Nothing in the records may change. Output them all exactly.

====== Input ======

Pantothenate and CoA biosynthesis - Yersinia enterocolitica subsp. palearctica 105.5R(r) (serotype:O:9)
KEGG pathway yep00770
Organism: Yersinia enterocolitica subsp. palearctica 105.5R(r) (serotype:O:9) (Prokaryotes > Bacteria > Enterobacteria > Yersinia)
Class: Metabolism > Metabolism of cofactors and vitamins

[Pantothenate biosynthesis, valine/L-aspartate => pantothenate (module M00119, complete in this genome)]
Step 1: L-Valine <=> 3-Methyl-2-oxobutanoic acid. L-Valine + 2-Oxoglutarate <=> 3-Methyl-2-oxobutanoic acid + L-Glutamate (R01214, EC 2.6.1.42). Catalysed by branched-chain amino acid aminotransferase: YE105_C0148.
Step 2: 3-Methyl-2-oxobutanoic acid => 2-Dehydropantoate. 5,10-Methylenetetrahydrofolate + 3-Methyl-2-oxobutanoic acid + H2O <=> Tetrahydrofolate + 2-Dehydropantoate (R01226, EC 2.1.2.11). Catalysed by 3-methyl-2-oxobutanoate hydroxymethyltransferase: YE105_C0835.
Step 3: 2-Dehydropantoate <=> (R)-Pantoate. (R)-Pantoate + NADP+ <=> 2-Dehydropantoate + NADPH + H+ (R02472, EC 1.1.1.169). Catalysed by 2-dehydropantoate 2-reductase: YE105_C1114, YE105_C1619.
Step 4: New starting compound: L-Aspartate => beta-Alanine. L-Aspartate <=> beta-Alanine + CO2 (R00489, EC 4.1.1.11). Catalysed by aspartate 1-decarboxylase: YE105_C0833.
Step 5: (R)-Pantoate + beta-Alanine => Pantothenate. ATP + (R)-Pantoate + beta-Alanine <=> AMP + Diphosphate + Pantothenate (R02473, EC 6.3.2.1). Catalysed by pantoate--beta-alanine ligase: YE105_C0834.

[Coenzyme A biosynthesis, pantothenate => CoA (module M00120, complete in this genome)]
Step 1: Pantothenate => D-4'-Phosphopantothenate. ATP + Pantothenate <=> ADP + D-4'-Phosphopantothenate (R03018, EC 2.7.1.33). Catalysed by type I pantothenate kinase: YE105_C0279.
Step 2: D-4'-Phosphopantothenate => (R)-4'-Phosphopantothenoyl-L-cysteine. CTP + D-4'-Phosphopantothenate + L-Cysteine <=> CMP + Diphosphate + (R)-4'-Phosphopantothenoyl-L-cysteine (R04231, EC 6.3.2.5). Catalysed by phosphopantothenoylcysteine decarboxylase / phosphopantothenate---cysteine ligase: YE105_C0061.
Step 3: (R)-4'-Phosphopantothenoyl-L-cysteine => Pantetheine 4'-phosphate. (R)-4'-Phosphopantothenoyl-L-cysteine <=> Pantetheine 4'-phosphate + CO2 (R03269, EC 4.1.1.36). Catalysed by phosphopantothenoylcysteine decarboxylase / phosphopantothenate---cysteine ligase: YE105_C0061.
Step 4: Pantetheine 4'-phosphate <=> Dephospho-CoA. ATP + Pantetheine 4'-phosphate <=> Diphosphate + Dephospho-CoA (R03035, EC 2.7.7.3). Catalysed by pantetheine-phosphate adenylyltransferase: YE105_C0066.
Step 5: Dephospho-CoA => CoA. ATP + Dephospho-CoA <=> ADP + CoA (R00130, EC 2.7.1.24). Catalysed by dephospho-CoA kinase: YE105_C0803.

[Further reactions]
- Pantetheine 4'-phosphate <=> Dephospho-CoA. Dephospho-CoA + H2O <=> Pantetheine 4'-phosphate + AMP (R03036, EC 3.6.1.9). Catalysed by nucleoside triphosphate diphosphatase: YE105_C0860.
- CoA + Apo-[acyl-carrier protein] => Acyl-carrier protein + Adenosine 3',5'-bisphosphate. CoA + Apo-[acyl-carrier protein] <=> Adenosine 3',5'-bisphosphate + Acyl-carrier protein (R01625, EC 2.7.8.7). Catalysed by holo-[acyl-carrier protein] synthase: YE105_C3067.
- Acyl-carrier protein => Pantetheine 4'-phosphate + Apo-[acyl-carrier protein]. Acyl-carrier protein + H2O <=> Pantetheine 4'-phosphate + Apo-[acyl-carrier protein] (R01623, EC 3.1.4.14). Catalysed by acyl carrier protein phosphodiesterase: YE105_C1094.
- Pyruvate => (S)-2-Acetolactate. (S)-2-Acetolactate + CO2 <=> 2 Pyruvate (R00226, EC 2.2.1.6). Catalysed by acetolactate synthase I/II/III large subunit: YE105_C2120, YE105_C3736, YE105_C0777, YE105_C0146; acetolactate synthase I/III small subunit: YE105_C2119, YE105_C0778; acetolactate synthase II small subunit: YE105_C0147.
- (S)-2-Acetolactate => (R)-2,3-Dihydroxy-3-methylbutanoate. (R)-2,3-Dihydroxy-3-methylbutanoate + NADP+ <=> (S)-2-Acetolactate + NADPH + H+ (R04439, EC 1.1.1.86). Catalysed by ketol-acid reductoisomerase: YE105_C0154.
- (R)-2,3-Dihydroxy-3-methylbutanoate => 3-Methyl-2-oxobutanoic acid. (R)-2,3-Dihydroxy-3-methylbutanoate <=> 3-Methyl-2-oxobutanoic acid + H2O (R04441, EC 4.2.1.9). Catalysed by dihydroxy-acid dehydratase: YE105_C0149.
- Pantetheine => Pantetheine 4'-phosphate. ATP + Pantetheine <=> ADP + Pantetheine 4'-phosphate (R02971, EC 2.7.1.33). Catalysed by type I pantothenate kinase: YE105_C0279.
- N-((R)-Pantothenoyl)-L-cysteine => (R)-4'-Phosphopantothenoyl-L-cysteine. ATP + N-((R)-Pantothenoyl)-L-cysteine <=> ADP + (R)-4'-Phosphopantothenoyl-L-cysteine (R04391, EC 2.7.1.33). Catalysed by type I pantothenate kinase: YE105_C0279.

[Modules complete in this genome]
- Valine/isoleucine biosynthesis, pyruvate => valine / 2-oxobutanoate => isoleucine (M00019)
- Pantothenate biosynthesis, valine/L-aspartate => pantothenate (M00119)
- Coenzyme A biosynthesis, pantothenate => CoA (M00120)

======

Written solution:
Pantothenate and CoA biosynthesis - Yersinia enterocolitica subsp. palearctica 105.5R(r) (serotype:O:9)
KEGG pathway yep00770
Organism: Yersinia enterocolitica subsp. palearctica 105.5R(r) (serotype:O:9) (Prokaryotes > Bacteria > Enterobacteria > Yersinia)
Class: Metabolism > Metabolism of cofactors and vitamins

[Pantothenate biosynthesis, valine/L-aspartate => pantothenate (module M00119, complete in this genome)]
Step 1: L-Valine <=> 3-Methyl-2-oxobutanoic acid. L-Valine + 2-Oxoglutarate <=> 3-Methyl-2-oxobutanoic acid + L-Glutamate (R01214, EC 2.6.1.42). Catalysed by branched-chain amino acid aminotransferase: YE105_C0148.
Step 2: 3-Methyl-2-oxobutanoic acid => 2-Dehydropantoate. 5,10-Methylenetetrahydrofolate + 3-Methyl-2-oxobutanoic acid + H2O <=> Tetrahydrofolate + 2-Dehydropantoate (R01226, EC 2.1.2.11). Catalysed by 3-methyl-2-oxobutanoate hydroxymethyltransferase: YE105_C0835.
Step 3: 2-Dehydropantoate <=> (R)-Pantoate. (R)-Pantoate + NADP+ <=> 2-Dehydropantoate + NADPH + H+ (R02472, EC 1.1.1.169). Catalysed by 2-dehydropantoate 2-reductase: YE105_C1114, YE105_C1619.
Step 4: New starting compound: L-Aspartate => beta-Alanine. L-Aspartate <=> beta-Alanine + CO2 (R00489, EC 4.1.1.11). Catalysed by aspartate 1-decarboxylase: YE105_C0833.
Step 5: (R)-Pantoate + beta-Alanine => Pantothenate. ATP + (R)-Pantoate + beta-Alanine <=> AMP + Diphosphate + Pantothenate (R02473, EC 6.3.2.1). Catalysed by pantoate--beta-alanine ligase: YE105_C0834.

[Coenzyme A biosynthesis, pantothenate => CoA (module M00120, complete in this genome)]
Step 1: Pantothenate => D-4'-Phosphopantothenate. ATP + Pantothenate <=> ADP + D-4'-Phosphopantothenate (R03018, EC 2.7.1.33). Catalysed by type I pantothenate kinase: YE105_C0279.
Step 2: D-4'-Phosphopantothenate => (R)-4'-Phosphopantothenoyl-L-cysteine. CTP + D-4'-Phosphopantothenate + L-Cysteine <=> CMP + Diphosphate + (R)-4'-Phosphopantothenoyl-L-cysteine (R04231, EC 6.3.2.5). Catalysed by phosphopantothenoylcysteine decarboxylase / phosphopantothenate---cysteine ligase: YE105_C0061.
Step 3: (R)-4'-Phosphopantothenoyl-L-cysteine => Pantetheine 4'-phosphate. (R)-4'-Phosphopantothenoyl-L-cysteine <=> Pantetheine 4'-phosphate + CO2 (R03269, EC 4.1.1.36). Catalysed by phosphopantothenoylcysteine decarboxylase / phosphopantothenate---cysteine ligase: YE105_C0061.
Step 4: Pantetheine 4'-phosphate <=> Dephospho-CoA. ATP + Pantetheine 4'-phosphate <=> Diphosphate + Dephospho-CoA (R03035, EC 2.7.7.3). Catalysed by pantetheine-phosphate adenylyltransferase: YE105_C0066.
Step 5: Dephospho-CoA => CoA. ATP + Dephospho-CoA <=> ADP + CoA (R00130, EC 2.7.1.24). Catalysed by dephospho-CoA kinase: YE105_C0803.

[Further reactions]
- Pantetheine 4'-phosphate <=> Dephospho-CoA. Dephospho-CoA + H2O <=> Pantetheine 4'-phosphate + AMP (R03036, EC 3.6.1.9). Catalysed by nucleoside triphosphate diphosphatase: YE105_C0860.
- CoA + Apo-[acyl-carrier protein] => Acyl-carrier protein + Adenosine 3',5'-bisphosphate. CoA + Apo-[acyl-carrier protein] <=> Adenosine 3',5'-bisphosphate + Acyl-carrier protein (R01625, EC 2.7.8.7). Catalysed by holo-[acyl-carrier protein] synthase: YE105_C3067.
- Acyl-carrier protein => Pantetheine 4'-phosphate + Apo-[acyl-carrier protein]. Acyl-carrier protein + H2O <=> Pantetheine 4'-phosphate + Apo-[acyl-carrier protein] (R01623, EC 3.1.4.14). Catalysed by acyl carrier protein phosphodiesterase: YE105_C1094.
- Pyruvate => (S)-2-Acetolactate. (S)-2-Acetolactate + CO2 <=> 2 Pyruvate (R00226, EC 2.2.1.6). Catalysed by acetolactate synthase I/II/III large subunit: YE105_C2120, YE105_C3736, YE105_C0777, YE105_C0146; acetolactate synthase I/III small subunit: YE105_C2119, YE105_C0778; acetolactate synthase II small subunit: YE105_C0147.
- (S)-2-Acetolactate => (R)-2,3-Dihydroxy-3-methylbutanoate. (R)-2,3-Dihydroxy-3-methylbutanoate + NADP+ <=> (S)-2-Acetolactate + NADPH + H+ (R04439, EC 1.1.1.86). Catalysed by ketol-acid reductoisomerase: YE105_C0154.
- (R)-2,3-Dihydroxy-3-methylbutanoate => 3-Methyl-2-oxobutanoic acid. (R)-2,3-Dihydroxy-3-methylbutanoate <=> 3-Methyl-2-oxobutanoic acid + H2O (R04441, EC 4.2.1.9). Catalysed by dihydroxy-acid dehydratase: YE105_C0149.
- Pantetheine => Pantetheine 4'-phosphate. ATP + Pantetheine <=> ADP + Pantetheine 4'-phosphate (R02971, EC 2.7.1.33). Catalysed by type I pantothenate kinase: YE105_C0279.
- N-((R)-Pantothenoyl)-L-cysteine => (R)-4'-Phosphopantothenoyl-L-cysteine. ATP + N-((R)-Pantothenoyl)-L-cysteine <=> ADP + (R)-4'-Phosphopantothenoyl-L-cysteine (R04391, EC 2.7.1.33). Catalysed by type I pantothenate kinase: YE105_C0279.

[Modules complete in this genome]
- Valine/isoleucine biosynthesis, pyruvate => valine / 2-oxobutanoate => isoleucine (M00019)
- Pantothenate biosynthesis, valine/L-aspartate => pantothenate (M00119)
- Coenzyme A biosynthesis, pantothenate => CoA (M00120)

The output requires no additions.